Фудзита, председатель профсоюза «Найгай хосо», протянул резолюцию профсоюзного комитета президенту. Тот но двинулся с места, и Фудзита положил листок перед ним на стол.
Президент упорно смотрел поверх голов сидевших у стола членов профсоюзного комитета и, казалось, вообще не замечал их присутствия.
— Статья первая закона о теле- и радиовещании гласит: «Свобода выражения в программах идей и мыслей обеспечивается беспристрастностью, надпартийностью, правдивостью и независимостью вещания». — В его фразе было столько же чувства, сколько вкладывает школьник в таблицу умножения. — ...Статья третья запрещает кому бы то ни было вмешиваться и контролировать вещательные программы, за исключением случаев, предусмотренных законом. В законе же не упоминается о возможности вмешательства профсоюза, — сделал он сноску шрифтом, гораздо более крупным, чем тот, которым набрал в своей речи текст закона. — И далее. Статья сорок четвертая предусматривает равное освещение в теле- и радиопередачах противоположных точек зрения. Тем самым, — для этой сноски президент выбрал кегль, употребляющийся лишь в рекламных плакатах, — закон охраняет свободу слова, на которую покушается профсоюз».
Президент встал, давая понять, что долее не задерживает членов профсоюзного комитета.
11.00, студия телекомпании «Найгай хосо».

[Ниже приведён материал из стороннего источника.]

Disease: amyotrophic lateral sclerosis type 23
Species: Danio rerio
Database: Alliance of Genome Resources disease annotations
Description: An amyotrophic lateral sclerosis that has material basis in heterozygous mutation in the ANXA11 gene on chromosome 10q22.
Identifier: DOID:0080225
Synonyms: ALS23; amyotrophic lateral sclerosis 23
Parent terms: is a amyotrophic lateral sclerosis
Evidence codes: IEA electronic annotation

Associated genes (4):
- anxa6 (annexin A6): implicated via orthology, IEA based on AnxB11 (Dme)
- anxa11a (annexin A11a): implicated via orthology, IEA based on ANXA11 (Hsa)
- anxa11b (annexin A11b): implicated via orthology, IEA based on ANXA11 (Hsa), AnxB11 (Dme), Anxa11 (Mmu)
- anxa4 (annexin A4): implicated via orthology, IEA based on AnxB11 (Dme)
GO0006349 regulation of gene expression by genetic imprinting
Mus musculus, miEAA, miRWalk GO mature

microRNAs (15):
- mmu-miR-124-3p
- mmu-mir-132
- mmu-miR-132-3p
- mmu-miR-136-5p
- mmu-miR-149-5p
- mmu-miR-17-5p
- mmu-miR-223-3p
- mmu-miR-29a-3p
- mmu-miR-29b-3p
- mmu-miR-30e-5p
- mmu-miR-324-3p
- mmu-miR-362-5p
- mmu-miR-541-5p
- mmu-miR-709
- mmu-miR-7b-5p
Organism: Escherichia coli K-12
Source: iModulonDB, PRECISE 278
Method: independent component analysis of RNA-seq profiles; genes with weights of opposite sign move in opposite directions

Genes (13):
- argI (ornithine carbamoyltransferase ArgI): weight +0.319
- argF (ornithine carbamoyltransferase ArgF): weight +0.279
- argC (N-acetylglutamylphosphate reductase): weight +0.259
- argA (N-acetylglutamate synthase): weight +0.233
- artJ (L-arginine ABC transporter periplasmic binding protein): weight +0.228
- argB (acetylglutamate kinase): weight +0.211
- argD (N-acetylornithine aminotransferase/N-succinyldiaminopimelate aminotransferase): weight +0.178
- argG (argininosuccinate synthetase): weight +0.177
- argH (argininosuccinate lyase): weight +0.177
- dtpD (dipeptide:H(+) symporter DtpD): weight +0.098
- argE (acetylornithine deacetylase): weight +0.098
- xynR (DNA-binding transcriptional repressor XynR): weight +0.091
- carA (carbamoyl-phosphate synthetase small subunit): weight +0.090

iModulon: ArgR
Regulator: ArgR
Function: Arginine biosynthesis
Category: Amino Acid and Nucleotide Biosynthesis
Set: zeta
Organism: Homo sapiens
Source: Harmonizome dataset GeneRIF Biological Term Annotations
Set type: biological term
Association: gene-biological term associations from literature-supported statements describing functions of genes
Measurement: association by literature curation

Genes (97):
- YWHAQ (tyrosine 3-monooxygenase/tryptophan 5-monooxygenase activation protein theta)
- AGK (acylglycerol kinase)
- PRG2 (proteoglycan 2, pro eosinophil major basic protein)
- PAK1 (p21 (RAC1) activated kinase 1)
- BCHE (butyrylcholinesterase)
- REV3L (REV3 like, DNA directed polymerase zeta catalytic subunit)
- HSPB6 (heat shock protein family B (small) member 6)
- BTK (Bruton tyrosine kinase)
- NCOA3 (nuclear receptor coactivator 3)
- SNX27 (sorting nexin 27)
- KLC1 (kinesin light chain 1)
- HBZ (hemoglobin subunit zeta)
- NFKBIZ (NFKB inhibitor zeta)
- GSTZ1 (glutathione S-transferase zeta 1)
- YWHAB (tyrosine 3-monooxygenase/tryptophan 5-monooxygenase activation protein beta)
- PRKCB (protein kinase C beta)
- PRKCH (protein kinase C eta)
- ICAM1 (intercellular adhesion molecule 1)
- DLG4 (discs large MAGUK scaffold protein 4)
- WWC1 (WW and C2 domain containing 1)
- PSMA5 (proteasome 20S subunit alpha 5)
- TOP2B (DNA topoisomerase II beta)
- MAPK14 (mitogen-activated protein kinase 14)
- HIF1AN (hypoxia inducible factor 1 subunit alpha inhibitor)
- MAPK1 (mitogen-activated protein kinase 1)
- CD247 (CD247 molecule)
- POLD1 (DNA polymerase delta 1, catalytic subunit)
- DGKE (diacylglycerol kinase epsilon)
- MSH2 (mutS homolog 2)
- CXCL8 (C-X-C motif chemokine ligand 8)
- PLCZ1 (phospholipase C zeta 1)
- CFL1 (cofilin 1)
- POLI (DNA polymerase iota)
- USP5 (ubiquitin specific peptidase 5)
- ATG9A (autophagy related 9A)
- GSK3B (glycogen synthase kinase 3 beta)
- CDKN1A (cyclin dependent kinase inhibitor 1A)
- PI4K2B (phosphatidylinositol 4-kinase type 2 beta)
- CCL20 (C-C motif chemokine ligand 20)
- TSC2 (TSC complex subunit 2)
- NR1H4 (nuclear receptor subfamily 1 group H member 4)
- IRS2 (insulin receptor substrate 2)
- PRNP (prion protein (Kanno blood group))
- DGKZ (diacylglycerol kinase zeta)
- CSF1R (colony stimulating factor 1 receptor)
- ATP8B1 (ATPase phospholipid transporting 8B1)
- PDE4B (phosphodiesterase 4B)
- MYH9 (myosin heavy chain 9)
- PTPRZ1 (protein tyrosine phosphatase receptor type Z1)
- LIMK1 (LIM domain kinase 1)
- CEBPB (CCAAT enhancer binding protein beta)
- STXBP3 (syntaxin binding protein 3)
- SIGMAR1 (sigma receptor chaperone 1)
- REV1 (REV1 DNA directed polymerase)
- CD3D (CD3 delta subunit of T-cell receptor complex)
- ZAP70 (zeta chain of T cell receptor associated protein kinase 70)
- NTRK2 (neurotrophic receptor tyrosine kinase 2)
- BCL10 (BCL10 immune signaling adaptor)
- BAX (BCL2 associated X, apoptosis regulator)
- MAPT (microtubule associated protein tau)
- LCN2 (lipocalin 2)
- MMP9 (matrix metallopeptidase 9)
- SCOC (short coiled-coil protein)
- ITGB2 (integrin subunit beta 2)
- RBPJ (recombination signal binding protein for immunoglobulin kappa J region)
- FOXO4 (forkhead box O4)
- PRKCZ (protein kinase C zeta)
- CFL2 (cofilin 2)
- YWHAG (tyrosine 3-monooxygenase/tryptophan 5-monooxygenase activation protein gamma)
- CXCL12 (C-X-C motif chemokine ligand 12)
- POLE (DNA polymerase epsilon, catalytic subunit)
- ITGAM (integrin subunit alpha M)
- FEZ1 (fasciculation and elongation protein zeta 1)
- CD3E (CD3 epsilon subunit of T-cell receptor complex)
- PRKCI (protein kinase C iota)
- IL34 (interleukin 34)
- DDIT3 (DNA damage inducible transcript 3)
- AKT1 (AKT serine/threonine kinase 1)
- PIK3CG (phosphatidylinositol-4,5-bisphosphate 3-kinase catalytic subunit gamma)
- PTPN3 (protein tyrosine phosphatase non-receptor type 3)
- MYH10 (myosin heavy chain 10)
- DGKA (diacylglycerol kinase alpha)
- IL2 (interleukin 2)
- TP53 (tumor protein p53)
- PRKCE (protein kinase C epsilon)
- CD3G (CD3 gamma subunit of T-cell receptor complex)
- POLH (DNA polymerase eta)
- CYP24A1 (cytochrome P450 family 24 subfamily A member 1)
- YWHAZ (tyrosine 3-monooxygenase/tryptophan 5-monooxygenase activation protein zeta)
- MSH6 (mutS homolog 6)
- MAPK3 (mitogen-activated protein kinase 3)
- PRKCA (protein kinase C alpha)
- CUX1 (cut like homeobox 1)
- CEBPZ (CCAAT enhancer binding protein zeta)
- YWHAE (tyrosine 3-monooxygenase/tryptophan 5-monooxygenase activation protein epsilon)
- SELP (selectin P)
- PRKCD (protein kinase C delta)
Organism: Homo sapiens
Source: miEAA, NPInter mature

microRNAs (1):
- hsa-miR-106a-3p

microRNA set: RP11-670E13.2
# double-strand break repair involved in meiotic recombination

Organism: Xenopus laevis
Source: Gene Ontology annotations
Aspect: biological process
Evidence codes: ISS sequence or structural similarity

The repair of double-strand breaks in DNA via homologous and nonhomologous mechanisms to reform a continuous DNA helix that contributes to reciprocal meiotic recombination.

Genes annotated directly (1):
- fignl1.L (fidgetin-like 1 L homeolog): acts upstream of or within, ISS

Identifier: GO:1990918
Parent terms: is a double-strand break repair; is a meiotic cell cycle process; part of reciprocal meiotic recombination
# dUDP biosynthetic process

Organism: Homo sapiens
Source: Gene Ontology annotations
Aspect: biological process
Evidence codes: IBA biological aspect of ancestor; IEA electronic annotation

The chemical reactions and pathways resulting in the formation of dUDP, deoxyuridine diphosphate (2'-deoxy-5'-uridylyl phosphate).

Genes annotated directly (2):
- CMPK2 (cytidine/uridine monophosphate kinase 2): involved in, IBA; IEA
- DTYMK (deoxythymidylate kinase): involved in, IBA

Identifier: GO:0006227
Synonyms: dUDP anabolism; dUDP biosynthesis; dUDP formation; dUDP synthesis
Parent terms: is a deoxyribonucleoside diphosphate biosynthetic process; is a pyrimidine deoxyribonucleoside diphosphate biosynthetic process; is a pyrimidine deoxyribonucleotide biosynthetic process; is a dUDP metabolic process
GO term: positive regulation of motile cilium assembly
Species: Xenopus laevis
Database: Gene Ontology annotations
Description: Any process that activates or increases the frequency, rate or extent of motile cilium assembly.
Identifier: GO:1905505
Parent terms: is a positive regulation of cilium assembly; is a regulation of motile cilium assembly
Regulates: positively regulates motile cilium assembly
Aspect: biological process
Evidence codes: ISS sequence or structural similarity

Genes annotated directly (1):
- zmynd10.L (zinc finger MYND-type containing 10 L homeolog): acts upstream of or within, ISS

Прошло около часа, как мы приехали в «Найгай хосо», а к записи все не приступали, и это удивляло не только меня, но и артистов русского народного хора, успевших привыкнуть за месяц гастролей в Японии к строгой пунктуальности, с какой начинались и заканчивались концерты в театральных залах, выступления на телевидении и радио. Артисты в голубых с белым сарафанах, в шелковых черных шароварах и красных косоворотках, подрумяненные и напудренные, слонялись по просторной студии, рассматривая телекамеры, мониторы, разрисованный васильками и маками полотняный задник. Ни операторов, ни осветителей в студии не было. Пусто и за широким, во всю стену, стеклом, отделяющим студию от подмигивающего красными, зелеными, матовыми огоньками пульта со множеством кнопок, рычажков, переключателей. Оттуда во время репетиции подавались через динамик команды прибавить или уменьшить свет, поднять или опустить микрофоны, передвинуть телекамеры. Исчезла ведущая программы — девушка в кимоно, будто заимствованном у гейш с картин Утамаро. Только что я рассказывал ей об истории хора, о местах, где хор родился, чтобы она представила коллектив телезрителям...
Наконец, дверь в студию распахнулась и вбежал антрепренер, сопровождавший хор в поездке по Японии. Он рассыпался в извинениях, длинных и витиеватых, просил еще немного подождать и, пока «незначительные», «совсем маленькие», «просто пустяшные» проблемы будут разрешены, подкрепиться закуской за счет телекомпании. Рабочий в сером комбинезоне с эмблемой «Найгай хосо» вкатил в студию тележку, груженную коробками с бутербродами в фирменных пакетиках и ящиками кока-колы. Я увидел на голове рабочего повязку «хатимаки» и надпись на ней: «суто» — искаженное английское слово «страйк», и понял, почему нет людей в студии, почему не начинается запись. В телекомпании — забастовка.
Уехать мы не могли — шоферы автобусов, доставивших нас сюда, присоединились к забастовщикам. Автобусы принадлежали «Найгай хосо». Кафе телекомпании тоже прекратило работу, и лишь из уважения к гостям там согласились приготовить и прислать бутерброды. Нам оставалось только ждать.
Внезапно студия осветилась, за стеклом у пульта появился режиссер — один, без ассистентов, к телекамерам подошли операторы. Однако это были не те операторы, с которыми я познакомился на репетиции, и управлялись они с аппаратурой без особой уверенности. Сомневаться не приходилось: технических работников заменили заведующие отделами, дикторы, обозреватели, редакторы — те, кто не входит в профсоюз телекомпании.